Really, it has been ground down at the bottom of the aperture?

Orlando
05-10-2011, 08:30 PM
I dont know about the OP's apeture but mine has

timshufflin
05-10-2011, 08:33 PM
Got ya Orlando.

themeowman
05-10-2011, 10:11 PM
Tim, Orlando
My aperature has not been ground down. I think it would be better to build up the front sight blade. I am a lousy
welder. I will have a friend that is very good do it for me. Thanks all.
Tom

themeowman
05-11-2011, 06:38 AM
Tim
I was thinking about your idea of grinding the aperature. Could you illustrate where & how much
to grind?

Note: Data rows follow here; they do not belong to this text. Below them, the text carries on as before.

Gene list: akap5
Organism: Homo sapiens
Source: Harmonizome dataset GeneRIF Biological Term Annotations
Set type: biological term
Association: gene-biological term associations from literature-supported statements describing functions of genes
Measurement: association by literature curation
A kinase (PRKA) anchor protein 5. The A-kinase anchor proteins (AKAPs) are a group of structurally diverse proteins, which have the common function of binding to the regulatory subunit of protein kinase A (PKA) and confining the holoenzyme to discrete locations within the cell. This gene encodes a member of the AKAP family. The encoded protein binds to the RII-beta regulatory subunit of PKA, and also to protein kinase C and the phosphatase calcineurin. It is predominantly expressed in cerebral cortex and may anchor the PKA protein at postsynaptic densities (PSD) and be involved in the regulation of postsynaptic events. It is also expressed in T lymphocytes and may function to inhibit interleukin-2 transcription by disrupting calcineurin-dependent dephosphorylation of NFAT. [provided by RefSeq, Jul 2008] (NCBI Entrez Gene Database, 9495)

Genes (2):
AKAP5, ADRB1
# protein targeting (GO:0006605)

Organism: Caenorhabditis elegans
Source: WormEnrichr library GO Biological Process AutoRIF
Set type: genes linked to the term through PubMed papers that mention both

Genes (34):
age-1, anmt-1, arl-8, brc-1, brd-1, ced-1, ced-2, ced-5, clk-1, cosa-1, daf-16, daf-2, daf-7, ddo-3, dli-1, dyn-1, eat-2, exl-1, fath-1, flcn-1, glo-3, hsp-16.2, lgg-2, lig-4, nprl-2,
rab-35, rab-5, rad-51, rme-4, skn-1, sod-3, syp-3, tbc-10, Y82E9BR.3
Organism: Rattus norvegicus
Source: DrugCentral

Targets (8):
- Adra1a (adrenoceptor alpha 1A): pKi 8.74; gpcr
- Adra1b (adrenoceptor alpha 1B): pKi 8.74; gpcr
- Adra1d (adrenoceptor alpha 1D): pKi 8.74; gpcr
- Drd1 (dopamine receptor D1): pKi 6.92; gpcr
- Drd2 (dopamine receptor D2): pKi 6.92; gpcr
- Drd3 (dopamine receptor D3): pKi 6.92; gpcr
- Drd4 (dopamine receptor D4): pKi 6.92; gpcr
- Drd5 (dopamine receptor D5): pKi 6.92; gpcr

Compound: phenoxybenzamine
Organism: Homo sapiens
Source: Enrichr library PFOCR Pathways 2023
Set type: genes read from a pathway figure of a published paper
Resource: https://pfocr.wikipathways.org/

Genes (17):
- GRB2 (growth factor receptor bound protein 2)
- FLNA (filamin A)
- FAS (Fas cell surface death receptor)
- ECSIT (ECSIT signaling integrator)
- GCK (glucokinase)
- MAX (MYC associated transcriptional regulator X)
- BDNF (brain derived neurotrophic factor)
- CD14 (CD14 molecule)
- MPI (mannose phosphate isomerase)
- NFIB (nuclear factor I B)
- TAB2 (TGF-beta activated kinase 1 (MAP3K7) binding protein 2)
- SRF (serum response factor)
- ATF2 (activating transcription factor 2)
- TNF (tumor necrosis factor)
- EGF (epidermal growth factor)
- DAXX (death domain associated protein)
- NLK (nemo like kinase)

Gene set: PMC3598852 F5
Study: PMC3598852
Organism: Saccharomyces cerevisiae S288C
Source: Gene Ontology annotations
Aspect: molecular function
Evidence codes: IEA electronic annotation

Genes annotated directly (1):
- JHD1: enables, IEA

GO term: histone H3K36me/H3K36me2 demethylase activity
Catalysis of the removal of a methyl group from a di- or a monomethyl-lysine residue at position 36 of the histone H3 protein. This is a dioxygenase reaction that is dependent on Fe(II) and 2-oxoglutarate.
Identifier: GO:0140680
Synonyms: histone H3-di/monomethyl-lysine-36 demethylase activity
Parent terms: is a histone H3K36 demethylase activity
Organism: Homo sapiens
Source: Harmonizome dataset HuBMAP ASCT+B Augmented with RNA-seq Coexpression
Set type: cell type
Association: gene-cell type associations from curated genetic association studies
Measurement: association by various assays and literature curation

Genes (15):
- CD19 (CD19 molecule)
- CD27 (CD27 molecule)
- CD48 (CD48 molecule)
- CD79A (CD79a molecule)
- CD79B (CD79b molecule)
- IGHD (immunoglobulin heavy constant delta)
- IGHM (immunoglobulin heavy constant mu)
- IL2RG (interleukin 2 receptor subunit gamma)
- IRF4 (interferon regulatory factor 4)
- MAP4K1 (mitogen-activated protein kinase kinase kinase kinase 1)
- MS4A1 (membrane spanning 4-domains A1)
- P2RY10 (P2Y receptor family member 10)
- SASH3 (SAM and SH3 domain containing 3)
- SIT1 (signaling threshold regulating transmembrane adaptor 1)
- SLAMF1 (signaling lymphocytic activation molecule family member 1)

Gene list: Thoracic thymus_CT1_plasmablast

Thanks
Tom

timshufflin
05-11-2011, 11:41 AM
Tim
I was thinking about your idea of grinding the aperature. Could you illustrate where & how much
to grind? Thanks
Tom

I'm about to leave for the weekend so I can't get you photo's. Just take a bench grinder and take off just short of the first tooth of the bottom of the app. Try and keep an angle at the bottom close to the originals. Nothing to it.

Orlando
05-11-2011, 04:34 PM
I have one ,I can post pics of it. Probably not until tomorrow though

Orlando
05-12-2011, 07:58 AM
Here ya go, just keep, grinding off until aperture sets as low as it can go in the sight base
http://i47.photobucket.com/albums/f197/Garandlover/misc/Picture229.jpg

themeowman
05-12-2011, 08:24 PM
Thanks Orlando !:)
Tom

Orlando
05-20-2011, 01:35 PM
Did you get your garand problem solved?
If not Roland Beaver has tall front sights. They are a thin NM type blade that he has made up, they look well done
$35.00 shipped, if you need his contact info PM me

Punch The Clown
05-20-2011, 05:29 PM
Here ya go, just keep, grinding off until aperture sets as low as it can go in the sight base
http://i47.photobucket.com/albums/f197/Garandlover/misc/Picture229.jpg

And as an added bonus you can change apertures without dis-assembling the sight!

themeowman
05-20-2011, 08:35 PM
Thanks guys. Orlando PM sent. I would prefer a taller front sight to grinding the aperature.
The slightly taller sight I tried made it better. A little more is all I need.